1) Il controsoffitto crollato era in tavelloni. Questo tipo di controsoffitto, specie negli interventi su uffici e scuole, è in disuso da moltissimo tempo. Almeno da 30-40 anni, se non di più. Da allora, i controsoffitti si fanno normalmente con componenti industriali in pannelli su struttura metallica, e ispezionabili (per uffici, scuole); oppure in cartongesso (nelle case d'abitazione o laddove non esiste l'esigenza di ispezionare impianti sovrastanti il controsofitto).Se ne deduce che il manufatto crollato faceva parte di un intervento molto vecchio. Il progettista, se c'era, forse è già defunto o vecchissimo. Se c'era. Così come è probabile che non si sia più in grado di risalire all' impresa che realizzò i lavori.

2) la causa è stato il cedimento dei "pendini" in fil di ferro, probabilmente vecchissimi, che sostenevano un tubo di scarico in ghisa non più in uso, celato sopra il controsoffitto. In sostanza, per prevenire l'incidente, o le persone avrebbero dovuto avere la vista "a raggi x", oppure avrebbero dovuto esserci sondaggi e successivi disegni che rilevassero lo stato di fatto effettivo dei manufatti.

3) molto probabilmente il controsoffitto non aveva abbastanza barre d'acciaio all'interno, non era costruito a regola d'arte. Il che ci riporta all'interrogativo: è un difetto di esecuzione o anche progettuale? E a seguire: esisteva un progetto? Esistono disegni che documentino quell'intervento?

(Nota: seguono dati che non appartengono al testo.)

# Secondary metabolism > terpenoids > mevalonate pathway > mevalonate diphosphate decarboxylase

Organism: Lolium perenne
Source: MapMan bin assignment (PLAZA 5.0)

Genes assigned to this bin (1):
- V3.Lp_chr3_0G25684

Identifier: 9.1.1.6
Parent terms: is a Secondary metabolism > terpenoids > mevalonate pathway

4) la risposta, secondo quanto dicono i giornali, è "no". Anzi, pare che non esistano del tutto i disegni della scuola. Questo mi pare più strano: perchè, quanto meno per l'ottenimento del cosiddetto NOP (Nulla Osta Provvisiorio dei Vigili del Fuoco) almeno i disegni delle piante e di qualche sezione dell'edificio dovrebbero esserci. Ma ci riporta alla successiva questione:

5) Guido Bertolaso, intervistato ieri da più parti, ha affermato: «Prendiamo la 626, la madre di tutte le leggi della sicurezza. Nei decreti cosiddetti “mille proroghe” si scopre che ogni anno - di sicuro fino al 2006 - qualcuno faceva sempre la proroga perché non venisse applicata negli edifici scolastici».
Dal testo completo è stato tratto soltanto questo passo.